- **Problem to solve**
From the entries below, output the line with "- Molybdate [extracellular" and each following line up to and including the line with "- Propionate (n-C3:0)", exactly as written.

▼▼▼

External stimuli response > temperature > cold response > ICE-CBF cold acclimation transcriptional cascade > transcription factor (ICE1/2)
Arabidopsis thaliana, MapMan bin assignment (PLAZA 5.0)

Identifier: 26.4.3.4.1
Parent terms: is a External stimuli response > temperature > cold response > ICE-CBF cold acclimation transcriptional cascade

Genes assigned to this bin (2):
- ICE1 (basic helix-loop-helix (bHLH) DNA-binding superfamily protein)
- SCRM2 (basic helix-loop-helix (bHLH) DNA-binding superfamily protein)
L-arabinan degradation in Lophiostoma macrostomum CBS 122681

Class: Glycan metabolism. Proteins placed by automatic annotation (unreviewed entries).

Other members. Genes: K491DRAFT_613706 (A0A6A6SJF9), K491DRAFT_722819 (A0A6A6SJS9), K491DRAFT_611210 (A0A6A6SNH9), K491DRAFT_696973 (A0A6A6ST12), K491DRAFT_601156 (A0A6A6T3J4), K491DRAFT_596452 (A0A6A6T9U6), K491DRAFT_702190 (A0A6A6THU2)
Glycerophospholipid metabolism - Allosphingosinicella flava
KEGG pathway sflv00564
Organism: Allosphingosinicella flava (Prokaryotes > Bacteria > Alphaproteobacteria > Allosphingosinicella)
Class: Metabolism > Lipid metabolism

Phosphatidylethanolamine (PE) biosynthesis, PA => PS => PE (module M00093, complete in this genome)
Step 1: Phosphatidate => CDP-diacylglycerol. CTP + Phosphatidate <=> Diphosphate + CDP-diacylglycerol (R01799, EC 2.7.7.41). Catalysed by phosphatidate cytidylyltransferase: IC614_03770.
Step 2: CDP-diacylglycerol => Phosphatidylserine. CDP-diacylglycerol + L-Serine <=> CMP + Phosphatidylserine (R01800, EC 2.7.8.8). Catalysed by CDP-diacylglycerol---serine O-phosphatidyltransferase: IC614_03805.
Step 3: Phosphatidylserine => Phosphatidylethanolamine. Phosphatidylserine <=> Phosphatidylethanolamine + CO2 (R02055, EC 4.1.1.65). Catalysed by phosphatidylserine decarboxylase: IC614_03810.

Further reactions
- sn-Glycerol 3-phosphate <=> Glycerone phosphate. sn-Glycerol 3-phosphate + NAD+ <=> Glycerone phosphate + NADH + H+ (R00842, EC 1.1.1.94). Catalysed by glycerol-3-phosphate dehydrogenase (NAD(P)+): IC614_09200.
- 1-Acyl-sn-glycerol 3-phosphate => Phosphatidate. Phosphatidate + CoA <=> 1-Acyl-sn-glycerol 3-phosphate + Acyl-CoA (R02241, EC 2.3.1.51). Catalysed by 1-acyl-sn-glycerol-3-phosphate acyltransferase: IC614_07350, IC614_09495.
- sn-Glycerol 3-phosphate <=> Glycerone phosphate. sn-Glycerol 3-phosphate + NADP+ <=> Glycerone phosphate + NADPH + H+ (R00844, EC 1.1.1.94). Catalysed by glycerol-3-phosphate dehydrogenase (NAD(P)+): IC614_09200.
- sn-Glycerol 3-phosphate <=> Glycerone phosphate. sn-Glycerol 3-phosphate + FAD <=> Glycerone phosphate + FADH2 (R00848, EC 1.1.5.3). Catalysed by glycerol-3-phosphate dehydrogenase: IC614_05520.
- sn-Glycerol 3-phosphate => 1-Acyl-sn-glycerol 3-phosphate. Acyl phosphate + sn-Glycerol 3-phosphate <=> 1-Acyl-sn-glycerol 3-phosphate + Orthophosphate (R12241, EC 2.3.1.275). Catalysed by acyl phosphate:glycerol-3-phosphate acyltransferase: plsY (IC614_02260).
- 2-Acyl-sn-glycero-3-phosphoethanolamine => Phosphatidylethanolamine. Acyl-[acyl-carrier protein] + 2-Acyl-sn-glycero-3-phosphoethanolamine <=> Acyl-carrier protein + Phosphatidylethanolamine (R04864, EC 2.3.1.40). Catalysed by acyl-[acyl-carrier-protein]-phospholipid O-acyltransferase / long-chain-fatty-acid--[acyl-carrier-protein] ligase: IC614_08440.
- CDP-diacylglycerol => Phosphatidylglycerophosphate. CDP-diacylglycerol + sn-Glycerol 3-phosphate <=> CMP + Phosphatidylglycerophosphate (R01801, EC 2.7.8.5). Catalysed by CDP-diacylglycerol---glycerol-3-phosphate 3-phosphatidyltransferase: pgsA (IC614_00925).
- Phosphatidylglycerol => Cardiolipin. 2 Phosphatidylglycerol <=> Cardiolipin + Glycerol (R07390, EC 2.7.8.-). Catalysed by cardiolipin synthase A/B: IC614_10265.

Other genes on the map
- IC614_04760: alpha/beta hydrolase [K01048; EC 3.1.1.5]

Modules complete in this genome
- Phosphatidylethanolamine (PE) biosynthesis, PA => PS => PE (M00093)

▲▲▲
▼▼▼

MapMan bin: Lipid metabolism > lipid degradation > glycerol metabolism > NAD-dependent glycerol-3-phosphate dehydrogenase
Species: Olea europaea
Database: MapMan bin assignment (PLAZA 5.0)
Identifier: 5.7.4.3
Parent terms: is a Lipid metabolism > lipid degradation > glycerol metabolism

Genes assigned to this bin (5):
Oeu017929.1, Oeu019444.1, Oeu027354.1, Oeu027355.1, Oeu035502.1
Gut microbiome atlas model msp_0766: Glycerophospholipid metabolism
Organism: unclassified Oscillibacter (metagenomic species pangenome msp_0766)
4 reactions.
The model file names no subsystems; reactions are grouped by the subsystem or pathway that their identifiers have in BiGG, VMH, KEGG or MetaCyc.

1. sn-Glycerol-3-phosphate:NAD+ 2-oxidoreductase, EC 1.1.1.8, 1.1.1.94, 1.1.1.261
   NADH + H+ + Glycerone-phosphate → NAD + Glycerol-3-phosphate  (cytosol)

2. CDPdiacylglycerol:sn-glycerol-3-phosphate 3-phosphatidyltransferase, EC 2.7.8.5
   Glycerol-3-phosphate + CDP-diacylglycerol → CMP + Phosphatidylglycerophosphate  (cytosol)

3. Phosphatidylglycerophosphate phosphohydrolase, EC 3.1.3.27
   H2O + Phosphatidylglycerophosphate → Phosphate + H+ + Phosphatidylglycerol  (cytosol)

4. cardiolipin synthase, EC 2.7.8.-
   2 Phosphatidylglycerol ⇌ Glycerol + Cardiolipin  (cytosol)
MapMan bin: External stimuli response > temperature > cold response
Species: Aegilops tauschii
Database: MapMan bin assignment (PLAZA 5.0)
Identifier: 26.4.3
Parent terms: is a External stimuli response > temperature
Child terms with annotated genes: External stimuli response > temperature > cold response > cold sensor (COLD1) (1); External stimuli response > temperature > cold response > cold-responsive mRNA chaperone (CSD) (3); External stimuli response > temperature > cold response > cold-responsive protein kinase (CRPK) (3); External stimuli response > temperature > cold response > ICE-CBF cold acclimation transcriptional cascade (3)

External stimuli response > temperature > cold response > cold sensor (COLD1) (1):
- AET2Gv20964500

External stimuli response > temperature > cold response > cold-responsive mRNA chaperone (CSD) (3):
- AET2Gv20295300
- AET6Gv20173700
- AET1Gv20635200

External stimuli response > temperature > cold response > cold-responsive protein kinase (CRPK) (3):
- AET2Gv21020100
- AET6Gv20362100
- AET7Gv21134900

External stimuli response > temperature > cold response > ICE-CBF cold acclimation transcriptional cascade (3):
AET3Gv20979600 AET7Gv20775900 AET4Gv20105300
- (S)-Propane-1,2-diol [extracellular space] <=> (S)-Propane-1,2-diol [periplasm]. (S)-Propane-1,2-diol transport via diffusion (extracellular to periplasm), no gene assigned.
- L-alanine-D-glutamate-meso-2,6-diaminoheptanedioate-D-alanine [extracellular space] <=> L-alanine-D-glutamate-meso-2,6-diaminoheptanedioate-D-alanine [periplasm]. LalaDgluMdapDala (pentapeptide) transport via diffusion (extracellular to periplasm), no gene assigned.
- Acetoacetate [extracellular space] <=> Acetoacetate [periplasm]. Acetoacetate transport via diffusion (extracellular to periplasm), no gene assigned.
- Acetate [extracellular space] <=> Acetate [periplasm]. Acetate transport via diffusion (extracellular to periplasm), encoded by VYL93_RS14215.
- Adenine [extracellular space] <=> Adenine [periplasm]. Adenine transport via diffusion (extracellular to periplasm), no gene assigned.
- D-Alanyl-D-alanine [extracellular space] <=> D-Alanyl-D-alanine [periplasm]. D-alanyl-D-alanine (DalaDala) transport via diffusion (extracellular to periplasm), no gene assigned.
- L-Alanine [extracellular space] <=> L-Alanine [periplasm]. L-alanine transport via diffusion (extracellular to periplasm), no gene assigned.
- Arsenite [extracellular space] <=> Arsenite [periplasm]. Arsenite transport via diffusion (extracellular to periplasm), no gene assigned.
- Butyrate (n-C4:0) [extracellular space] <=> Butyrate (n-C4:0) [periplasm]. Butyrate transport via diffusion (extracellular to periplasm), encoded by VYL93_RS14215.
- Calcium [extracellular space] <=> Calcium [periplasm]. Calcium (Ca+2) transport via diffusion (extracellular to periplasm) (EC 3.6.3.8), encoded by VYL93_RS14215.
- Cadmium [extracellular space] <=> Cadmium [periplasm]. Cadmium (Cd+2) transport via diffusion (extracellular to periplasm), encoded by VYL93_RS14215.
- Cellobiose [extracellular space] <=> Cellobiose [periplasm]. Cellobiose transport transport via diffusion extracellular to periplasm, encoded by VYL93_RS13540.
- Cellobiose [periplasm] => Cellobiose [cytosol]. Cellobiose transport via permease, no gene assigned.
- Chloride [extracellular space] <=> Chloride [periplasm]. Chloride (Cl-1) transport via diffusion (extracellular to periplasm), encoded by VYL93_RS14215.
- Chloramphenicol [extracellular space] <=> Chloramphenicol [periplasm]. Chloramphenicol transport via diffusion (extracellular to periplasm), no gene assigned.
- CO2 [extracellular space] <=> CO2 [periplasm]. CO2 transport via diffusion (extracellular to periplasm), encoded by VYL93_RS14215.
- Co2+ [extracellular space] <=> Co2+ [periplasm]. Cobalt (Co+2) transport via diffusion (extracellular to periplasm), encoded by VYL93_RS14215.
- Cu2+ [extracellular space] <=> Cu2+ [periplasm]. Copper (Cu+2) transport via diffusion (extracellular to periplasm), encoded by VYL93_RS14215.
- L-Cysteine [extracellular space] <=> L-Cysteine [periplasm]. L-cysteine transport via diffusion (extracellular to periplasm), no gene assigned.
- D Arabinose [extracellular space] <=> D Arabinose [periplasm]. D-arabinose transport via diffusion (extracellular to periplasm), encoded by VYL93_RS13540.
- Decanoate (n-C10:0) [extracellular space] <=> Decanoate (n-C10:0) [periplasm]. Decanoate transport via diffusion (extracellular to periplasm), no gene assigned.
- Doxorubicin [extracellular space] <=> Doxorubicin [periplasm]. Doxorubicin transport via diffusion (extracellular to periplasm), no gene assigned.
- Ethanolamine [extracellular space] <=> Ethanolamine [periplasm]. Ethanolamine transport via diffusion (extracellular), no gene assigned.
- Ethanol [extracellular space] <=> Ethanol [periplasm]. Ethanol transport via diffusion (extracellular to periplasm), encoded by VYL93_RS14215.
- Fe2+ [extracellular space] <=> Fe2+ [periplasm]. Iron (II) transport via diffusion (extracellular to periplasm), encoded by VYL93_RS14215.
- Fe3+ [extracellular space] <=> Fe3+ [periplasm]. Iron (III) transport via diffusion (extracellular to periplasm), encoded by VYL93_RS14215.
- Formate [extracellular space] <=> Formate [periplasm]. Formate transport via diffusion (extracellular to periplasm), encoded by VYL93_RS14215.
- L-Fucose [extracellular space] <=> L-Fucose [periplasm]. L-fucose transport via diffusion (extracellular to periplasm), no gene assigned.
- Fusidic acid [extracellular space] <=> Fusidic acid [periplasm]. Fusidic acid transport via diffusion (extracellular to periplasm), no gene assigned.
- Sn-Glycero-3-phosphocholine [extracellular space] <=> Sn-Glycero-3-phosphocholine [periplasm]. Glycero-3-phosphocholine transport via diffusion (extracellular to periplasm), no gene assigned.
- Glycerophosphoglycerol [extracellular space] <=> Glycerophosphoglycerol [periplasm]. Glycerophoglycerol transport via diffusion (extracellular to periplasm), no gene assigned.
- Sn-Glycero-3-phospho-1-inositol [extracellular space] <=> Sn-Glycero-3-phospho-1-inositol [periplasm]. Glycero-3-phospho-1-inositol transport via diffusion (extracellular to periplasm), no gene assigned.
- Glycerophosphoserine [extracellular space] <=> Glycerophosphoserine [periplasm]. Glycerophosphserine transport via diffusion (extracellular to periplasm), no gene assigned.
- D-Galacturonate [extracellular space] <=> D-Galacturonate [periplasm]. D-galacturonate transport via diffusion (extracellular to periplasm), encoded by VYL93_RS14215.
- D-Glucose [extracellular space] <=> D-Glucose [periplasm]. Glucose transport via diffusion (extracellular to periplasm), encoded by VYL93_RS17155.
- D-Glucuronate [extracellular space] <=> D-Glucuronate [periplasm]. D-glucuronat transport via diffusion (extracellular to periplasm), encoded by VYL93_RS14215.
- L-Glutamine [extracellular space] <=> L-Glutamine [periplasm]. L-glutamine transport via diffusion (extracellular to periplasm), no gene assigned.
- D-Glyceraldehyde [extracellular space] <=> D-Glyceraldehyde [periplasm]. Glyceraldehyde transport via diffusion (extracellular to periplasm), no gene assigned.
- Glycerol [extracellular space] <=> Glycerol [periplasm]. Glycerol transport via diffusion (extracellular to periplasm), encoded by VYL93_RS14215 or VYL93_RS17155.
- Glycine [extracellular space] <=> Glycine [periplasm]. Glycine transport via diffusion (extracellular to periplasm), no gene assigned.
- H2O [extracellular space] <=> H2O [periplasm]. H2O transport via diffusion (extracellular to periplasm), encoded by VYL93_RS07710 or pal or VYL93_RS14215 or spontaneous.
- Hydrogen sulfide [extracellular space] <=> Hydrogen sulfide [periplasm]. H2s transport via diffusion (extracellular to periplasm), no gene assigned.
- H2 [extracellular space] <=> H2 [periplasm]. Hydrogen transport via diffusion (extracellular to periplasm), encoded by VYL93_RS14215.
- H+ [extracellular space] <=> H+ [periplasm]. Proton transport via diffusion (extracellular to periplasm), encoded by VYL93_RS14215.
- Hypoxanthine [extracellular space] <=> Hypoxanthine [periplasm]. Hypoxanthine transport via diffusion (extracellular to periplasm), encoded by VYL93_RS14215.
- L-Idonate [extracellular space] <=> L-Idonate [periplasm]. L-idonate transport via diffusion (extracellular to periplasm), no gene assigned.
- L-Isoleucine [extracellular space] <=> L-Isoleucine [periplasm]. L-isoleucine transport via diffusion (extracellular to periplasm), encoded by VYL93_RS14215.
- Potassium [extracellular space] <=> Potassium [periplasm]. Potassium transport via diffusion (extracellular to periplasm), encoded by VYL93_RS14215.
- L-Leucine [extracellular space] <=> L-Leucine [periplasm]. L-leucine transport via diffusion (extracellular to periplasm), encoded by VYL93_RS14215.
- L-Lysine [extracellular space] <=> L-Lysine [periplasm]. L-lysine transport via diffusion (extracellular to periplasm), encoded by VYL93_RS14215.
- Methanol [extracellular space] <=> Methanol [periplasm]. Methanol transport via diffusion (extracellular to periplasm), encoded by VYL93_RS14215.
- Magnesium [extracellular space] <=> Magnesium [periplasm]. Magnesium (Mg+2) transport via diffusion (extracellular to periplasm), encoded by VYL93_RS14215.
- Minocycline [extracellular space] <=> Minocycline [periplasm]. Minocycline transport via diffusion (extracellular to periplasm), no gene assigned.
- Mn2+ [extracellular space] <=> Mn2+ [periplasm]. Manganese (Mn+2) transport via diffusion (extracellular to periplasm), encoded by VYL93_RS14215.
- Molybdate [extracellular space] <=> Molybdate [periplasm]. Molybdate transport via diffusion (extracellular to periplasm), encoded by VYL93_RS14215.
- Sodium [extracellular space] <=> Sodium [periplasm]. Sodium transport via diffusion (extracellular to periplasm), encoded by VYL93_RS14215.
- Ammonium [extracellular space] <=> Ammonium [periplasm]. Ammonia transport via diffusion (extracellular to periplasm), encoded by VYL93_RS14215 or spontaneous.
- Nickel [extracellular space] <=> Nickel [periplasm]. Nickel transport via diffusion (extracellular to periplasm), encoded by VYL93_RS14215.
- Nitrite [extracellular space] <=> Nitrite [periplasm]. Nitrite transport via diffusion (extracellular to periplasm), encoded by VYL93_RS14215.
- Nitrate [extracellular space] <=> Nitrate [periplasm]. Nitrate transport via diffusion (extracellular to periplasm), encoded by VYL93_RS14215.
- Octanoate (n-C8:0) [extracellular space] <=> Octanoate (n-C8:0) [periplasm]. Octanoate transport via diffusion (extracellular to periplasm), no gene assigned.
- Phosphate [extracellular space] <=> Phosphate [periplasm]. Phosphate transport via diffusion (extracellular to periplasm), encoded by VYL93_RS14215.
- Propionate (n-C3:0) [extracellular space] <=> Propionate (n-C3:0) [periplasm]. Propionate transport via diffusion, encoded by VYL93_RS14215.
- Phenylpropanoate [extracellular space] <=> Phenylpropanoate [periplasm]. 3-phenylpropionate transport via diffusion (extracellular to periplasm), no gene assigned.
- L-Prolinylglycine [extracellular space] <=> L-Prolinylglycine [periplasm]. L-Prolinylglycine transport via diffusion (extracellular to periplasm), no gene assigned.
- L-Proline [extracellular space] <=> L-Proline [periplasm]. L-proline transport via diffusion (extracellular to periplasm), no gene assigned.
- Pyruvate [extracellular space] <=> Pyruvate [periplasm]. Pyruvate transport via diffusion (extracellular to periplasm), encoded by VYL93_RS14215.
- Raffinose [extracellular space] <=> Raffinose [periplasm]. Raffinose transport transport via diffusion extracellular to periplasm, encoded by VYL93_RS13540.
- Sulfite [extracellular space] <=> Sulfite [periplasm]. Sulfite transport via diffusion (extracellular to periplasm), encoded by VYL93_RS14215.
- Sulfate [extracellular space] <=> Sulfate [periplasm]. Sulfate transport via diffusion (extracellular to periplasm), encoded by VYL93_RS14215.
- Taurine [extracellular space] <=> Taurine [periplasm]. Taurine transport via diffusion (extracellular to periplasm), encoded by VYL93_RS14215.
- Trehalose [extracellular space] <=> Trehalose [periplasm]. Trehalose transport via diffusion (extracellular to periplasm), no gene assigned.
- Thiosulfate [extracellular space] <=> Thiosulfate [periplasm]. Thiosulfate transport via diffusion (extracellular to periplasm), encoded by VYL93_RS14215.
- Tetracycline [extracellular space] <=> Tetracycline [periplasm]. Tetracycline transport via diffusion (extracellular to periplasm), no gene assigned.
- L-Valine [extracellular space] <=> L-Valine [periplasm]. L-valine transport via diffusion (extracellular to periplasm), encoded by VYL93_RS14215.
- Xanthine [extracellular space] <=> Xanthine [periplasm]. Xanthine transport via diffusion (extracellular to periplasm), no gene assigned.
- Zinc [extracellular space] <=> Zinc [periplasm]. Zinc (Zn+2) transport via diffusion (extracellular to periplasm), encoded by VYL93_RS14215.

▲▲▲

- **Completed exercise**
- Molybdate [extracellular space] <=> Molybdate [periplasm]. Molybdate transport via diffusion (extracellular to periplasm), encoded by VYL93_RS14215.
- Sodium [extracellular space] <=> Sodium [periplasm]. Sodium transport via diffusion (extracellular to periplasm), encoded by VYL93_RS14215.
- Ammonium [extracellular space] <=> Ammonium [periplasm]. Ammonia transport via diffusion (extracellular to periplasm), encoded by VYL93_RS14215 or spontaneous.
- Nickel [extracellular space] <=> Nickel [periplasm]. Nickel transport via diffusion (extracellular to periplasm), encoded by VYL93_RS14215.
- Nitrite [extracellular space] <=> Nitrite [periplasm]. Nitrite transport via diffusion (extracellular to periplasm), encoded by VYL93_RS14215.
- Nitrate [extracellular space] <=> Nitrate [periplasm]. Nitrate transport via diffusion (extracellular to periplasm), encoded by VYL93_RS14215.
- Octanoate (n-C8:0) [extracellular space] <=> Octanoate (n-C8:0) [periplasm]. Octanoate transport via diffusion (extracellular to periplasm), no gene assigned.
- Phosphate [extracellular space] <=> Phosphate [periplasm]. Phosphate transport via diffusion (extracellular to periplasm), encoded by VYL93_RS14215.
- Propionate (n-C3:0) [extracellular space] <=> Propionate (n-C3:0) [periplasm]. Propionate transport via diffusion, encoded by VYL93_RS14215.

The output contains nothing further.